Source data
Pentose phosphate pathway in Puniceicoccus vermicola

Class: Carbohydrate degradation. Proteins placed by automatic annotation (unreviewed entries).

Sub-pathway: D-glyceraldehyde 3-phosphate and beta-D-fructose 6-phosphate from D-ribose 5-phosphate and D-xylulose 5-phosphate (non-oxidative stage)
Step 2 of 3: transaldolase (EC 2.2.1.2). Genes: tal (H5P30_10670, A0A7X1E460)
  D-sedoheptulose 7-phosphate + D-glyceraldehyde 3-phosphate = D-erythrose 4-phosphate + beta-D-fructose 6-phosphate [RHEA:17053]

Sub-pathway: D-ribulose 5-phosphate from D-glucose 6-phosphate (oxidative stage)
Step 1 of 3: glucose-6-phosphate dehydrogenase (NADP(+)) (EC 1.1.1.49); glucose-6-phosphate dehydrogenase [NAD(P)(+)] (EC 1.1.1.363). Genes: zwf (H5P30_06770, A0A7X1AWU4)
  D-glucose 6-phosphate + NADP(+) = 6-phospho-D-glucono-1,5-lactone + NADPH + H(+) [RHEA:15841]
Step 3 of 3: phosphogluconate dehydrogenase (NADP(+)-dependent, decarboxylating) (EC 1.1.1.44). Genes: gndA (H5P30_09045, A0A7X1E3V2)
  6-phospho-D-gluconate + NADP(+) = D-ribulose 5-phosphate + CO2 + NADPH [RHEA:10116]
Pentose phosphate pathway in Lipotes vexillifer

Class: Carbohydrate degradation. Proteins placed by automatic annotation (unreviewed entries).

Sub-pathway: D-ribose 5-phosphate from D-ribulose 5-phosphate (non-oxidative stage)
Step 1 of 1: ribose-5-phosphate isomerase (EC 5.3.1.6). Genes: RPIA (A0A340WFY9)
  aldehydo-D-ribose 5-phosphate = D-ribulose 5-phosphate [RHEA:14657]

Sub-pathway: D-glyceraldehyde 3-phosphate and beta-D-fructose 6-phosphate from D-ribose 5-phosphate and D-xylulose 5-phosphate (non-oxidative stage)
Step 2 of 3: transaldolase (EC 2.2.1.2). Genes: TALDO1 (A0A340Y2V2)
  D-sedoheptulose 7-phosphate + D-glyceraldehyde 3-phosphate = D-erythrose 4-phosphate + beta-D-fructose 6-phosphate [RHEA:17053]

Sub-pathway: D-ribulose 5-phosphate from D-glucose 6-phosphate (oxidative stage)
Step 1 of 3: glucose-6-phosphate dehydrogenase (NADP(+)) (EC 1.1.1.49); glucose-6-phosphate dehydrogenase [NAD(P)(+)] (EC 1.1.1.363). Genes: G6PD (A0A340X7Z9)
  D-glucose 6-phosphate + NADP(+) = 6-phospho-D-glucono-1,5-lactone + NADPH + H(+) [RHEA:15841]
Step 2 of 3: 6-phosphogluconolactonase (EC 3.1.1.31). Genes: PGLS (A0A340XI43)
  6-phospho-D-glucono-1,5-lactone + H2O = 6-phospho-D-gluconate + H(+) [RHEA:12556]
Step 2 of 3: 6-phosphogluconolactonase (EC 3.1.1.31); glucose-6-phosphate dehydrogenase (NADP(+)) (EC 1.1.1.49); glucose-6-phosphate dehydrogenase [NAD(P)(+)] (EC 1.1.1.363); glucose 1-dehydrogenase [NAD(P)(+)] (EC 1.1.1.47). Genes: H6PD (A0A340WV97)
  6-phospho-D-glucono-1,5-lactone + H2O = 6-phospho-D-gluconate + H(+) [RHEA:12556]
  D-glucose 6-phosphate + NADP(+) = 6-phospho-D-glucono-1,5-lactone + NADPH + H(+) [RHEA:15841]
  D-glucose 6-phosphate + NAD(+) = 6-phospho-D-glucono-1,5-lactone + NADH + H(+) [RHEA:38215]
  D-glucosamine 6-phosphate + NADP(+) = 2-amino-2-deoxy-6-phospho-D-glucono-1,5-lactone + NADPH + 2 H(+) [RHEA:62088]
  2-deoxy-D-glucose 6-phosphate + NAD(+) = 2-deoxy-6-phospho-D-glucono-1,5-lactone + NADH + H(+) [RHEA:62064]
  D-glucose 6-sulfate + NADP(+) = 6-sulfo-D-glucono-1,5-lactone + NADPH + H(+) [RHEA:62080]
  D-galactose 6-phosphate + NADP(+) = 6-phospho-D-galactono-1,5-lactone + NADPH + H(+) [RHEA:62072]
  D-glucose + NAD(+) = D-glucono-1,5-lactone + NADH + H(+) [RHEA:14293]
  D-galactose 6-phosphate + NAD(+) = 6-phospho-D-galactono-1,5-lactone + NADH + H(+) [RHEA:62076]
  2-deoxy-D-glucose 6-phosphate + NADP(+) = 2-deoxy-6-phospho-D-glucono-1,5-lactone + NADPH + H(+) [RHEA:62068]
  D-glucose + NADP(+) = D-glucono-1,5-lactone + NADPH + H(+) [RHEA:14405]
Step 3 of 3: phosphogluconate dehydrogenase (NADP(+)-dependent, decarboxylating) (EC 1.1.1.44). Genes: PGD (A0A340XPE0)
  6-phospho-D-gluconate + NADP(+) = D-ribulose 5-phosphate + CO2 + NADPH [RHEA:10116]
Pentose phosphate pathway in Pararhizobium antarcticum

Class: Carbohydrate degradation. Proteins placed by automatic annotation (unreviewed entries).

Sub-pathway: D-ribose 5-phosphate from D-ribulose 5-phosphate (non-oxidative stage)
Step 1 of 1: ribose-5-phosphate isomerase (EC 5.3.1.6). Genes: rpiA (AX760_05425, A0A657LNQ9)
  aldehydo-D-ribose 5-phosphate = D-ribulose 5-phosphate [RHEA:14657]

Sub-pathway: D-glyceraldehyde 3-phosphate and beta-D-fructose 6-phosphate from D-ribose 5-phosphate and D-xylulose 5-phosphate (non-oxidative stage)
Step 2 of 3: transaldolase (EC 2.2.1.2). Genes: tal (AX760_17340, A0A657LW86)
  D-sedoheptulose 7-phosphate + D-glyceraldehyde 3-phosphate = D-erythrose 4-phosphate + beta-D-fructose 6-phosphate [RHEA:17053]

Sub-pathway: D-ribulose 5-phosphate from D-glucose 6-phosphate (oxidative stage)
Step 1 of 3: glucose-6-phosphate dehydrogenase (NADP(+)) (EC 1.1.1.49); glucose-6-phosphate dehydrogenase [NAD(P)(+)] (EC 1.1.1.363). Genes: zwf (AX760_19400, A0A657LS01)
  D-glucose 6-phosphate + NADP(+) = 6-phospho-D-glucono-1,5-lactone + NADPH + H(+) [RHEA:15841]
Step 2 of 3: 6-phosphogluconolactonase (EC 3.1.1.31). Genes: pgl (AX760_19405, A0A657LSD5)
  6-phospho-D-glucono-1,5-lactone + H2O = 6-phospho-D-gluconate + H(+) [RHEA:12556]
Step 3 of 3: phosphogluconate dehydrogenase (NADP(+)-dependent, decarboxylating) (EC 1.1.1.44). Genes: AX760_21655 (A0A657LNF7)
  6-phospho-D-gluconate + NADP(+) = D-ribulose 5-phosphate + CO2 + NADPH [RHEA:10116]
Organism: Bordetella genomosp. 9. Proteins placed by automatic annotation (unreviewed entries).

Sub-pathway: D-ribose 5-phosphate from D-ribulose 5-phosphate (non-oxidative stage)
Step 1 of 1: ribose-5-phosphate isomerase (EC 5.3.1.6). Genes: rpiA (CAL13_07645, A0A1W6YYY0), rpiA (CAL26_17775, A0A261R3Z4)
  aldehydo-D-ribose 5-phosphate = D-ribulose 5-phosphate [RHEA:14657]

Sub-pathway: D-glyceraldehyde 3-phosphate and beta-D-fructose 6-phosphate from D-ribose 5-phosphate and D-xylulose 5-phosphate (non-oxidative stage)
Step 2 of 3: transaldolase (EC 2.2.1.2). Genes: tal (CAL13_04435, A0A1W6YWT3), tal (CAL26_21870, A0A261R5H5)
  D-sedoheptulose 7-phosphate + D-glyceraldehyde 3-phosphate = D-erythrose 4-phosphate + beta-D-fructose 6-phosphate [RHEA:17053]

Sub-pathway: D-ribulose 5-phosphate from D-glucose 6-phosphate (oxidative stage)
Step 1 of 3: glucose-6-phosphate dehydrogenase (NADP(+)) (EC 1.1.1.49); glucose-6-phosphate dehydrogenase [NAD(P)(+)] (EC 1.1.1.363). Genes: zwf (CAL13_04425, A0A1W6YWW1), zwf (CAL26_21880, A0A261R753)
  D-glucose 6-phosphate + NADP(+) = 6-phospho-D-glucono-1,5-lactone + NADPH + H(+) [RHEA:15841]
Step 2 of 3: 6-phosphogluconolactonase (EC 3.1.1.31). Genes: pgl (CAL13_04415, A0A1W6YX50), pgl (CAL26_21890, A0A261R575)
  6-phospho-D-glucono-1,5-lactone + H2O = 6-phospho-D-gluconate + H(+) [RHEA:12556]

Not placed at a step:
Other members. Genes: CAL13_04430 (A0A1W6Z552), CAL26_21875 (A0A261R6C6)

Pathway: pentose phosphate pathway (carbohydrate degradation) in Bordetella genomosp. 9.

EXERCISE DIRECTIONS: Return the lines above that include the string "galactose".

EXPECTED ANSWER:
  D-galactose 6-phosphate + NADP(+) = 6-phospho-D-galactono-1,5-lactone + NADPH + H(+) [RHEA:62072]
  D-galactose 6-phosphate + NAD(+) = 6-phospho-D-galactono-1,5-lactone + NADH + H(+) [RHEA:62076]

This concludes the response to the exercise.